Association vs. Correlation
Association and correlation are related but distinct concepts in enVision Algebra 1 Chapter 3 for Grade 11. Association describes any general relationship between two variables — positive, negative, or none. Correlation specifically refers to linear relationships that can be modeled by y = mx + b. A scatter plot showing increasing test scores with more study time shows positive association; if the points follow a roughly straight line, that is also positive correlation. Data can show association (curved pattern) without linear correlation. Understanding this distinction prevents misapplying a line of best fit to non-linear relationships.
Key Concepts
Association describes the general relationship pattern between two variables (positive, negative, or no association), while correlation specifically refers to linear relationships that can be modeled with a straight line equation of the form $y = mx + b$.
Common Questions
What is the difference between association and correlation?

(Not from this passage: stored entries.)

B_producta (DriesClose/Validation-PaRMMoSaHN): aromatic biogenic amine degradation (bacteria)
Organism: an organism or community that the file does not name
44 reactions and 4 genes.

1. 2,5-dioxopentanoate:NADP+ 5-oxidoreductase (rxn00196_c0), EC 1.2.1.3, 1.1.1.70
   H2O + NADP + 2,5-Dioxopentanoate <-> 2 H+ + 2-Oxoglutarate + NADPH  (cytosol)
   Genes: OCPOBL_10960 or OCPOBL_13455

2. Acetaldehyde:NAD+ oxidoreductase (rxn00506_c0), EC 1.2.1.3, 1.1.1.70
   H2O + NAD + Acetaldehyde -> 2 H+ + NADH + Acetate  (cytosol)
   Genes: OCPOBL_10960 or OCPOBL_13455

3. 3-aminopropanal:NAD+ oxidoreductase (rxn00653_c0), EC 1.2.1.3, 1.1.1.70
   2 H+ + NADH + beta-Alanine <-> H2O + NAD + 3-Aminopropanal  (cytosol)
   Genes: OCPOBL_10960 or OCPOBL_13455

4. D-Glyceraldehyde:NAD+ oxidoreductase (rxn01286_c0), EC 1.2.1.3, 1.1.1.70
   H2O + NAD + D-Glyceraldehyde -> 2 H+ + NADH + Glycerate  (cytosol)
   Genes: OCPOBL_10960 or OCPOBL_13455

5. 4-Aminobutyraldehyde:NAD+ oxidoreductase (rxn01459_c0), EC 1.2.1.3, 1.1.1.70
   H2O + NADP + 4-Aminobutanal -> 2 H+ + NADPH + GABA  (cytosol)
   Genes: OCPOBL_10960 or OCPOBL_13455

6. Tryptamine:oxygen oxidoreductase(deaminating)(flavin-containing) (rxn01564_c0), EC 1.4.3.4, 1.4.3.9
   H2O + O2 + Tryptamine -> H2O2 + NH3 + Indoleacetaldehyde  (cytosol)
   Genes: OCPOBL_01345 or OCPOBL_01800

7. Indole-3-acetaldehyde:NAD+ oxidoreductase (rxn01937_c0), EC 1.2.1.3, 1.1.1.70
   H2O + NAD + Indoleacetaldehyde <-> 2 H+ + NADH + Indoleacetate  (cytosol)
   Genes: OCPOBL_10960 or OCPOBL_13455

8. Tyramine:oxygen oxidoreductase(deaminating)(flavin-containing) (rxn01715_c0), EC 1.4.3.4, 1.4.3.9
   H2O + O2 + Tyramine -> H2O2 + NH3 + 4-Hydroxyphenylacetaldehyde  (cytosol)
   Genes: OCPOBL_01345 or OCPOBL_01800

9. 4-Hydroxyphenylacetaldehyde:NAD+ oxidoreductase (rxn01943_c0), EC 1.2.1.29
   H2O + NAD + 4-Hydroxyphenylacetaldehyde <-> 2 H+ + NADH + 4-Hydroxyphenylacetate  (cytosol)
   Genes: OCPOBL_13455

10. 4-hydroxyphenylacetate,NADH:oxygen oxidoreductase (3-hydroxylating) (rxn01945_c0), EC 1.14.14.9, 1.14.13.3
   H+ + O2 + NADH + 4-Hydroxyphenylacetate -> H2O + NAD + Homoprotocatechuate  (cytosol)

11. 3,4-Dihydroxyphenylacetaldehyde:NAD+ oxidoreductase (rxn02364_c0), EC 1.2.1.3, 1.1.1.70
   H2O + NAD + Protocatechuatealdehyde <-> 2 H+ + NADH + Homoprotocatechuate  (cytosol)
   Genes: OCPOBL_10960 or OCPOBL_13455

12. Aminoacetone:oxygen oxidoreductase(deaminating)(flavin-containing) (rxn01833_c0), EC 1.4.3.4, 1.4.3.9
   H2O + O2 + Aminoacetone -> H2O2 + NH3 + 2-Oxopropanal  (cytosol)
   Genes: OCPOBL_01345 or OCPOBL_01800

13. 4-[(1R)-2-Amino-1-hydroxyethyl]-1,2-benzenediol:oxygen oxidoreductase(deaminating)(flavin-containing) (rxn01836_c0), EC 1.4.3.4, 1.4.3.9
   H2O + O2 + Arterenol -> H2O2 + NH3 + 3,4-Dihydroxymandelaldehyde  (cytosol)
   Genes: OCPOBL_01345 or OCPOBL_01800

14. 3,4-Dihydroxymandelaldehyde:NAD+ oxidoreductase (rxn03335_c0), EC 1.2.1.3, 1.1.1.70
   H2O + NAD + 3,4-Dihydroxymandelaldehyde <-> 2 H+ + NADH + Dihydroxymandelic acid  (cytosol)
   Genes: OCPOBL_10960 or OCPOBL_13455

15. 4-aminobutanal:NAD+ 1-oxidoreductase (rxn01851_c0), EC 1.2.1.3, 1.1.1.70
   H2O + NAD + 4-Aminobutanal -> 2 H+ + NADH + GABA  (cytosol)
   Genes: OCPOBL_10960 or OCPOBL_13455

16. Phenethylamine:oxygen oxidoreductase (deaminating) (rxn01903_c0), EC 1.4.3.4, 1.4.3.9
   H2O + O2 + Phenethylamine -> H2O2 + NH3 + alpha-Tolualdehyde  (cytosol)
   Genes: OCPOBL_01345 or OCPOBL_01800

17. 5-Hydroxytryptamine:oxygen oxidoreductase(deaminating)(flavin-containing) (rxn02081_c0), EC 1.4.3.4, 1.4.3.9
   H2O + O2 + Serotonin -> H2O2 + NH3 + 5-Hydroxyindoleacetaldehyde  (cytosol)
   Genes: OCPOBL_01345 or OCPOBL_01800

18. 5-Hydroxyindoleacetaldehyde:NAD+ oxidoreductase (rxn03354_c0), EC 1.2.1.3, 1.1.1.70
   H2O + NAD + 5-Hydroxyindoleacetaldehyde <-> 2 H+ + NADH + 5-Hydroxyindoleacetate  (cytosol)
   Genes: OCPOBL_10960 or OCPOBL_13455

19. 4-[(1R)-1-Hydroxy-2-(methylamino)ethyl]-1,2-benzenediol:oxygen oxidoreductase(deaminating)(flavin-containing) (rxn02087_c0), EC 1.4.3.4, 1.4.3.9
   H2O + O2 + L-Adrenaline -> H2O2 + Methanamine + 3,4-Dihydroxymandelaldehyde  (cytosol)
   Genes: OCPOBL_01345 or OCPOBL_01800

20. 2-Propyn-1-al:NAD+ oxidoreductase (rxn02106_c0), EC 1.2.1.3, 1.1.1.70
   H2O + NAD + 2-Propyn-1-al <-> 2 H+ + NADH + Propynoate  (cytosol)
   Genes: OCPOBL_10960 or OCPOBL_13455

21. D-Glucuronolactone:NAD+ oxidoreductase (rxn02122_c0), EC 1.2.1.3, 1.1.1.70
   2 H2O + NAD + Glucurone -> 3 H+ + NADH + D-Glucarate  (cytosol)
   Genes: OCPOBL_10960 or OCPOBL_13455

22. 4-Trimethylammoniobutanal:NAD+ 1-oxidoreductase (rxn02350_c0), EC 1.2.1.3, 1.1.1.70
   H2O + NAD + 4-Trimethylammoniobutanal <-> 2 H+ + NADH + gamma-butyrobetaine  (cytosol)
   Genes: OCPOBL_10960 or OCPOBL_13455

23. 3-Hydroxyphenylacetate,NADH:oxygen oxidoreductase (3-hydroxylating) (rxn02363_c0), EC 1.14.14.9, 1.14.13.3
   H+ + O2 + NADH + 3-Hydroxyphenylacetate -> H2O + NAD + Homoprotocatechuate  (cytosol)

24. (S)-Methylmalonate semialdehyde:NAD+ oxidoreductase (rxn02729_c0), EC 1.2.1.3, 1.1.1.70
   H2O + NAD + 3-Oxo-2-methylpropanoate <-> 2 H+ + NADH + Methylmalonate  (cytosol)
   Genes: OCPOBL_10960 or OCPOBL_13455

25. N-Acetylputrescine:oxygen oxidoreductase(deaminating)(flavin-containing) (rxn02826_c0), EC 1.4.3.4, 1.4.3.9
   H2O + O2 + N-Acetylputrescine -> H2O2 + NH3 + N4-Acetylaminobutanal  (cytosol)
   Genes: OCPOBL_01345 or OCPOBL_01800

26. N4-Acetylaminobutanal:NAD+ oxidoreductase (rxn03423_c0), EC 1.2.1.3, 1.1.1.70
   H2O + NAD + N4-Acetylaminobutanal <-> 2 H+ + NADH + 4-Acetamidobutanoate  (cytosol)
   Genes: OCPOBL_10960 or OCPOBL_13455

27. Imidazole acetaldehyde:NAD+ oxidoreductase (rxn02853_c0), EC 1.2.1.3, 1.1.1.70
   H2O + NAD + Imidazole acetaldehyde <-> 2 H+ + NADH + 4-Imidazoleacetate  (cytosol)
   Genes: OCPOBL_10960 or OCPOBL_13455

28. 4-(2-Aminoethyl)-1,2-benzenediol:oxygen oxidoreductase(deaminating)(flavin-containing) (rxn02993_c0), EC 1.4.3.4, 1.4.3.9
   H2O + O2 + Dopamine -> H2O2 + NH3 + Protocatechuatealdehyde  (cytosol)
   Genes: OCPOBL_01345 or OCPOBL_01800

29. 3alpha,7alpha-Dihydroxy-5beta-cholestan-26-al:NAD+ oxidoreductase (rxn03106_c0), EC 1.2.1.3, 1.1.1.70
   H2O + NAD + 3alpha,7alpha-Dihydroxy-5beta-cholestan-26-al <-> 2 H+ + NADH + 3alpha,7alpha-Dihydroxy-5beta-cholestanate  (cytosol)
   Genes: OCPOBL_10960 or OCPOBL_13455

30. N-Methylhistamine:oxygen oxidoreductase (deaminating) (copper-containing) (rxn03195_c0), EC 1.4.3.4, 1.4.3.9
   H2O + O2 + 3-Methylhistamine -> H2O2 + NH3 + Methylimidazoleacetaldehyde  (cytosol)
   Genes: OCPOBL_01345 or OCPOBL_01800

31. 3-Methoxytyramine:oxygen oxidoreductase (deaminating) (copper-containing) (rxn03342_c0), EC 1.4.3.4, 1.4.3.9
   H2O + O2 + 3-Methoxytyramine -> H2O2 + NH3 + 3-Methoxy-4-hydroxyphenylacetaldehyde  (cytosol)
   Genes: OCPOBL_01345 or OCPOBL_01800

32. L-Normetanephrine:oxygen oxidoreductase (deaminating) (copper-containing) (rxn03345_c0), EC 1.4.3.4, 1.4.3.9
   H2O + O2 + L-Normetanephrine -> H2O2 + NH3 + 3-Methoxy-4-hydroxyphenylglycolaldehyde  (cytosol)
   Genes: OCPOBL_01345 or OCPOBL_01800

33. 3-Methoxy-4-hydroxyphenylglycolaldehyde:NAD+ oxidoreductase (rxn03343_c0), EC 1.2.1.3, 1.1.1.70
   H2O + NAD + 3-Methoxy-4-hydroxyphenylglycolaldehyde <-> 2 H+ + NADH + Vanillylmandelic acid  (cytosol)
   Genes: OCPOBL_10960 or OCPOBL_13455

34. L-Metanephrine:oxygen oxidoreductase (deaminating) (flavin-containing) (rxn03346_c0), EC 1.4.3.4, 1.4.3.9
   H2O + O2 + L-Metanephrine -> H2O2 + Methanamine + 3-Methoxy-4-hydroxyphenylglycolaldehyde  (cytosol)
   Genes: OCPOBL_01345 or OCPOBL_01800

35. 3-Hydroxykynurenamine:oxygen oxidoreductase(deaminating)(flavin-containing) (rxn03358_c0), EC 1.4.3.4, 1.4.3.9
   O2 + 3-Hydroxykynurenamine -> H2O2 + NH3 + Quinoline-4,8-diol  (cytosol)
   Genes: OCPOBL_01345 or OCPOBL_01800

36. 5-Hydroxykynurenamine:oxygen oxidoreductase(deaminating)(flavin-containing) (rxn03359_c0), EC 1.4.3.4, 1.4.3.9
   O2 + 5-Hydroxykynurenamine -> H2O2 + NH3 + Quinoline-4,6-diol  (cytosol)
   Genes: OCPOBL_01345 or OCPOBL_01800

37. Chloroacetaldehyde:NAD+ oxidoreductase (rxn03598_c0), EC 1.2.1.3, 1.1.1.70
   H2O + NAD + 2-Chloroethanal <-> 2 H+ + NADH + Chloroacetic acid  (cytosol)
   Genes: OCPOBL_10960 or OCPOBL_13455

38. Aldehyde:NAD+ oxidoreductase (rxn04234_c0), EC 1.2.1.3, 1.1.1.70
   H2O + NAD + Perillaldehyde <-> 2 H+ + NADH + Perillic acid  (cytosol)
   Genes: OCPOBL_10960 or OCPOBL_13455

39. 1-octanal dehydrogenase (NAD+) (rxn09975_c0), EC 1.2.1.3, 1.1.1.70
   H2O + NAD + octanal <-> 2 H+ + NADH + octanoate  (cytosol)
   Genes: OCPOBL_10960 or OCPOBL_13455

40. fatty aldehyde dehydrogenase (rxn19124_c0), EC 1.2.1.3, 1.1.1.70
   H2O + NAD + 1-Octanal <-> 2 H+ + NADH + octanoate  (cytosol)
   Genes: OCPOBL_10960 or OCPOBL_13455

41. didemethylcitalopram:oxygen oxidoreductase(deaminating)(flavin-containing) (rxn11875_c0), EC 1.4.3.4, 1.4.3.9
   H2O + O2 + Didemethylcitalopram -> H2O2 + NH3 + Citalopram aldehyde  (cytosol)
   Genes: OCPOBL_01345 or OCPOBL_01800

42. Citalopram:oxygen oxidoreductase(deaminating)(flavin-containing) (rxn12038_c0), EC 1.4.3.4, 1.4.3.9
   H2O + O2 + Citalopram -> H2O2 + (CH3)2NH + Citalopram aldehyde  (cytosol)
   Genes: OCPOBL_01345 or OCPOBL_01800

43. Demethylcitalopram:oxygen oxidoreductase(deaminating)(flavin-containing) (rxn12039_c0), EC 1.4.3.4, 1.4.3.9
   H2O + O2 + Demethylcitalopram -> H2O2 + Methanamine + Citalopram aldehyde  (cytosol)
   Genes: OCPOBL_01345 or OCPOBL_01800

44. 3-Butyn-1-al:NAD+ oxidoreductase (rxn33160_c0), EC 1.2.1.3, 1.1.1.70
   H2O + NAD + 3-Butyn-1-al <-> 2 H+ + NADH + 3-Butynoate  (cytosol)
   Genes: OCPOBL_10960 or OCPOBL_13455

Genes: OCPOBL_10960, OCPOBL_13455, OCPOBL_01345, OCPOBL_01800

Association is any pattern between two variables (linear or nonlinear). Correlation specifically means a linear relationship that can be described by y = mx + b. All correlations are associations, but not all associations are correlations.
Can data show association but not correlation?
Yes. If a scatter plot shows a curved (parabolic or exponential) pattern, there is association but not linear correlation. A line of best fit would not describe the data well.
What does positive association look like on a scatter plot?
As one variable increases, the other tends to increase too. The points slope upward from left to right, though they need not follow a perfect line.
How does negative association differ from negative correlation?
Negative association means one variable tends to decrease as the other increases, in any pattern. Negative correlation specifically means this decrease follows a linear trend with a negative slope.
What does no association look like on a scatter plot?
No association means the points appear randomly scattered with no upward or downward trend. Knowing one variable's value gives no useful information about the other.